7Si l'arrêt de Grande Chambre Vinter et autres c/ Royaume-Uni du 9 juillet 2013 ne fait a priori que préciser les principes dégagés dans l'arrêt, lui aussi de Grande Chambre, Kafkaris c/ Chypre du 12 février 2008, il contient en filigrane un apport intéressant quant à la lecture même de l'article 3 de la Convention. En effet, alors que ce dernier prohibe, outre la torture, les « peines ou traitements inhumains ou dégradants », tant la jurisprudence de la Cour que la doctrine entretiennent un certain flou artistique quant à la possibilité de considérer une peine comme étant per se inhumaine ou dégradante [12]. Pourtant, cette autonomie des notions de « peine inhumaine » et de « peine dégradante » est logiquement révélée par l'emploi de la première conjonction « ou » apparaissant dans le texte de l'article 3. L'intérêt d'une telle autonomie est de dispenser le juge européen des droits de l'Homme d'apprécier le dépassement du seuil de gravité nécessaire à l'identification d'un traitement inhumain et/ou dégradant : une peine inhumaine et/ou dégradante l'est en son principe, et point n'est besoin de caractériser, en plus, l'existence d'un traitement inhumain et/ou dégradant qui ne peut qu'être la conséquence logique du prononcé d'une telle peine [13]. Ainsi, en l'espèce, si la Cour fait abstraction de la problématique des seuils de gravité - au grand dam du juge partiellement dissident Villiger -, c'est parce qu'elle considère qu'une peine réellement perpétuelle, parce qu'incompressible, est incompatible avec l'article 3 de la Convention, et cela « dès la date d'imposition de la peine perpétuelle » (§ 122) - d'où l'indifférence de la Cour à l'égard du temps passé par les trois requérants en établissement pénitentiaire -, un détenu ayant le « droit […] de connaître le moment où le réexamen de sa peine aura lieu ou pourra être sollicité » (ibid.). Autant dire qu'une peine réellement perpétuelle - incompressible - doit être aujourd'hui considérée comme étant une « peine inhumaine » (cette qualification étant a priori induite par l'usage fait par la Cour du concept de « dignité humaine », il est quelque peu surprenant que l'arrêt n'y fasse pas expressément référence).
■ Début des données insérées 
# monocyte extravasation

Organism: Sus scrofa
Source: Gene Ontology annotations
Aspect: biological process
Evidence codes: IBA biological aspect of ancestor; IEA electronic annotation

The migration of a monocyte from the blood vessels into the surrounding tissue.

Genes annotated directly (4):
- CCR2 (C-C motif chemokine receptor 2): involved in, IEA
- JAML (junction adhesion molecule like): involved in, IBA; IEA
- AZU1 (azurocidin 1): involved in, IEA
- PECAM1 (platelet and endothelial cell adhesion molecule 1): involved in, IEA

Identifier: GO:0035696
Parent terms: is a cellular extravasation; is a mononuclear cell migration; is a myeloid leukocyte migration
Organism: Danio rerio
Source: Alliance of Genome Resources curated wild-type expression
Aspect: zebrafish anatomy

Genes expressed here (18):
- lcp1 (lymphocyte cytosolic protein 1 (L-plastin)): (Segmentation:20-25 somites, RNA in situ) PMID:27489962; (Pharyngula:Prim-5, RNA in situ) PMID:27489962; 1 more
- lgals3bp.1 (galectin 3 binding protein, tandem duplicate 1): (Larval:Protruding-mouth, RNA in situ) PMID:36285351
- klf3 (KLF transcription factor 3): (Pharyngula:Prim-5, RNA in situ) PMID:26015096
- gfi1aa (growth factor independent 1A transcription repressor a): (Pharyngula:Prim-5, RNA in situ) PMID:32814237
- gata2b (GATA binding protein 2b): (Larval:Protruding-mouth, RNA in situ) PMID:25758220; (Hatching:Long-pec, RNA in situ) PMID:25758220
- hbae3 (hemoglobin alpha embryonic-3): (Larval:Days 7-13, RNA in situ) PMID:35667242
- rag1 (recombination activating 1): (Larval:Day 5, RNA in situ) PMID:35667242
- hbbe2 (hemoglobin beta embryonic-2): (Pharyngula:Prim-5, RNA in situ) PMID:29168762
- klf2a (KLF transcription factor 2a): (Pharyngula:Prim-5, RNA in situ) PMID:26015096; (Pharyngula:Prim-25, RNA in situ) PMID:26015096
- lmo2 (LIM domain only 2 (rhombotin-like 1)): (Pharyngula:Prim-5, RT-PCR) PMID:31101894; (Segmentation:5-9 somites, RNA in situ) PMID:31101894; 2 more
- gata1a (GATA binding protein 1a): (Larval:Day 4, RNA in situ) PMID:28803829; (Pharyngula:Prim-5, RNA in situ) PMID:29168762; 1 more
- myb (MYB proto-oncogene, transcription factor): (Larval:Day 4, RNA in situ) PMID:28803829; (Pharyngula:Prim-5, RNA in situ) PMID:29168762; 6 more
- klf1 (KLF transcription factor 1): (Pharyngula:Prim-25, RNA in situ) PMID:26015096; (Pharyngula:Prim-5, RNA in situ) PMID:26015096
- lyz (lysozyme): (Larval:Day 4, RNA in situ) PMID:28803829
- tal1 (T-cell acute lymphocytic leukemia 1): (Pharyngula:Prim-5, RT-PCR) PMID:31101894; (Segmentation:5-9 somites, RNA in situ) PMID:31101894; 4 more
- csf1ra (colony stimulating factor 1 receptor, a): (Hatching:Long-pec, RNA in situ) PMID:31932352
- klf17 (KLF transcription factor 17): (Pharyngula:Prim-25, RNA in situ) PMID:26015096; (Pharyngula:Prim-5, RNA in situ) PMID:26015096
- runx1 (RUNX family transcription factor 1): (Pharyngula:Prim-5, RNA in situ) PMID:29168762; (Pharyngula:Prim-25, RNA in situ) PMID:31101894

Further genes annotated to more specific terms (228):
acer2, acp5a, actb1, adam8a, adora2aa, alas2, apoeb, aqp1a.1, arl4aa, atp5if1a, atp5if1b, avp, baxa, bcl2a, bcl2l1, bco2l, bif1.1, blvra, blvrb, bptf, cahz, ccl25b, ccr9a, cd209, cd22,
cd247, cd247l, cd4-1, cd74a, cd83, cd86, cd8a, cebp1, cebpa, cebpb, cfp, cftr, chd2, chd4b, clic2, coro1a, cpa5, csf1rb, csf3a, csf3b, csf3r, ctps1b, ctsba, ctsc, ctss2.2,
ctsz, cxcr3.1, cxcr3.2, cybb, ddx41, dhrs9, dipk2b, dnmt3bb.1, dock2, dram1, drl, drll.2, drll.3, egr3, eif4e1b, emilin2a, eomesa, eomesb, epb41b, epor, etsrp, etv6, ezh2, f2r, f2r2.2,
f2rl1.1, f2rl1.2, fcer1g, fcer1gl, fermt3a, fli1, fosab, foxp3a, gata2a, gcm2, gfi1b, gh1, glcci1a, glipr2, gpr34l, gpr84, gsr, gypc, havcr1, hbaa1, hbae1.1, hbae1.3, hbba1, hbbe1.1, hbbe3,
hcst, hdr, hemgn, her4.2, hif1ab, hsd3b7, hvcn1, ighm, ight2, ikzf1, il12ba, il12bb, il23a, il4r.1, il4r.2, il7r, inka1b, ino80, irf4a, irf8, itga2b, itm2bb, jak2a, jak3, kdrl,
kirrel2, krcp, lck, lgals9l1, lta4h, ly75, lygl1, mafbb, mfap4.1, mfap4.13, mfap4.2, mir144, mmp13a.1, mmp9, mpeg1.1, mpl, mpp1, mpx, mtfr1, mtfr2, ncf1, ncoa4, ndrg1b, ndrg3a, ndrg3b,
nitr9, nkl.1, nkl.2, nkl.3, nkl.4, notch1a, notch1b, notch2, npm1a, npm1b, npsn, nrros, p2ry12, pax5, pdcd2, pfn1, pgd, piezo1, plac8l1, pls1, ppox, prcp, prdx5, ptpn6, ptprc,
ptprr, pycard, rac2, rag2, reps2, rhof, rhogb, samsn1a, sgk2a, si:ch211-197h24.9, si:ch73-208g10.1, sla1a, slc25a37, slc25a38a, slc25a39, slc29a1b, slc43a3a, slc4a1a, slc7a7, smarca2, smarca4a, smarca5, smchd1, snx3, sod2,
spi1b, srgn, ssrp1a, supt16h, tcirg1b, tfr1a, tfr1b, tfr2, tgfb1b, tmem205, tmem88a, trac, trbc1, trbc2, trim2a, tspo, tyrobp, unc119a1, uros, vegfc, vwf, wasa, wasb, wdhd1, xgb,
zfpm1, zgc:152830, zmiz1a

Structure: hematopoietic cell
A cell of a  hematopoietic lineage.
Identifier: ZFA:0005830
Synonyms: haematopoietic cell; hemopoietic cell
Parent terms: is a cell
Child terms with annotated genes: common myeloid progenitor (14); megakaryocyte erythroid progenitor cell (1); common lymphoid progenitor (4); blood cell (85); granulocyte monocyte progenitor cell (6); leukocyte (116); myeloid cell (77); hematopoietic multipotent progenitor cell (32); lymphoid progenitor cell (11); myeloid lineage restricted progenitor cell (16)
pilomatrixoma
Homo sapiens, Alliance of Genome Resources disease annotations

A tumor composed of cells resembling those of the hair matrix, which undergo 'mummification' and may calcify. It is a relatively uncommon tumor, which may occur at any age from infancy. The majority of patients are under 20, and females are affected more than males. The lesion is usually a solitary deep dermal or subcutaneous tumor 3-30 mm in diameter, situated in the head, neck, or upper extremity. (From Rook et al., Textbook of Dermatology, 4th ed, p2401)

Identifier: DOID:5374
Synonyms: benign pilomatricoma; benign pilomatrixoma; Calcifying Epithelioma of Malherbe; Epithelioma Calcificans Of Malherbe; Malherbe calcifying epithelioma; pilomatricoma
Parent terms: is a hair follicle neoplasm; is a Basal Cell Neoplasms
Evidence codes: IAGP association of genotype and phenotype

Associated genes (1):
- CTNNB1 (catenin beta 1): implicated, IAGP
Disease: Autosomal recessive cerebellar ataxia with late-onset spasticity
Species: Homo sapiens
Database: Orphanet rare diseases and associated genes
Description: A rare, genetic neurodegenerative disease characterized by childhood or adolescent-onset of cerebellar ataxia with dysarthria which slowly progresses and associates pyramidal signs, including lower limb spasticity, brisk reflexes, and Babinski and Hoffman signs. Patients typically present cerebellar ataxia with development of increasing asymmetric spasticity in upper and lower limbs, and variable axonal sensory or sensorimotor neuropathy. Additional heterogeneous features, including pes cavus, scoliolis, and abnormalities of the brain (e.g. cerebral atrophy), may also be associated.
Identifier: ORPHA:352641
Parent terms: is a Sphingolipidosis; is a Neurometabolic disease; is a Autosomal recessive metabolic cerebellar ataxia

Associated genes (1):
- GBA2 (glucosylceramidase beta 2): disease-causing germline mutation(s) (loss of function), PMID:23332917
Entella sp. Beaufort-W: curated Gene Ontology annotations
Source: UniProt-GOA
Evidence codes: ISS sequence or structural similarity

extracellular region (cellular component, GO:0005576)
- P86677 (Periviscerokinin-1): located in, ISS
- P86650 (Periviscerokinin-2): located in, ISS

8S'agissant de l'impact de l'arrêt Vinter et autres sur le système pénal français, la Cour n'en facilite pas l'évaluation. De prime abord, le délai de trente ans prévu à l'article 720-4, al. 3, du code de procédure pénale, au seul terme duquel les condamnés à la réclusion criminelle à perpétuité incompressible pour certains meurtres aggravés [14] peuvent éventuellement bénéficier des dispositions concernant la suspension ou le fractionnement de la peine, le placement à l'extérieur, les permissions de sortir, la semi-liberté et la libération conditionnelle, n'est pas nécessairement incompatible avec l'article 3 de la Convention, puisque la Cour affirme ne pas pouvoir chiffrer le délai de réexamen d'une peine perpétuelle compte tenu de la marge nationale d'appréciation qu'elle reconnaît aux États parties en matière de justice criminelle et de détermination des peines. Sa faveur manifeste, et explicitée, pour un délai de vingt-cinq ans devrait cependant inciter le législateur français à réécrire l'article 720-4, al. 3, du code de procédure pénale aux fins de réduire de cinq ans le délai actuellement en vigueur et, un jour, les magistrats et les experts à considérer que ledit article n'a pas vocation à demeurer ad vitam aeternam purement décoratif.
Article 5 – Droit à la liberté et à la sûreté
2. La garde à vue préventive des hooligans
9(CEDH, 5e section, 7 mars 2013, n° 15598/08, Ostendorf c/ Allemagne, D. 2013. 710)
10 Au cours de ces dernières années, la Cour européenne des droits de l'Homme, de Salduz en Brusco, s'est surtout intéressée à la question du comment la garde à vue doit être organisée. La question du pourquoi une personne peut être placée en garde à vue mérite aussi de retenir son attention. Une affaire, relevant tout autant du droit du sport que du droit criminel, vient d'ailleurs de la rappeler à son bon souvenir.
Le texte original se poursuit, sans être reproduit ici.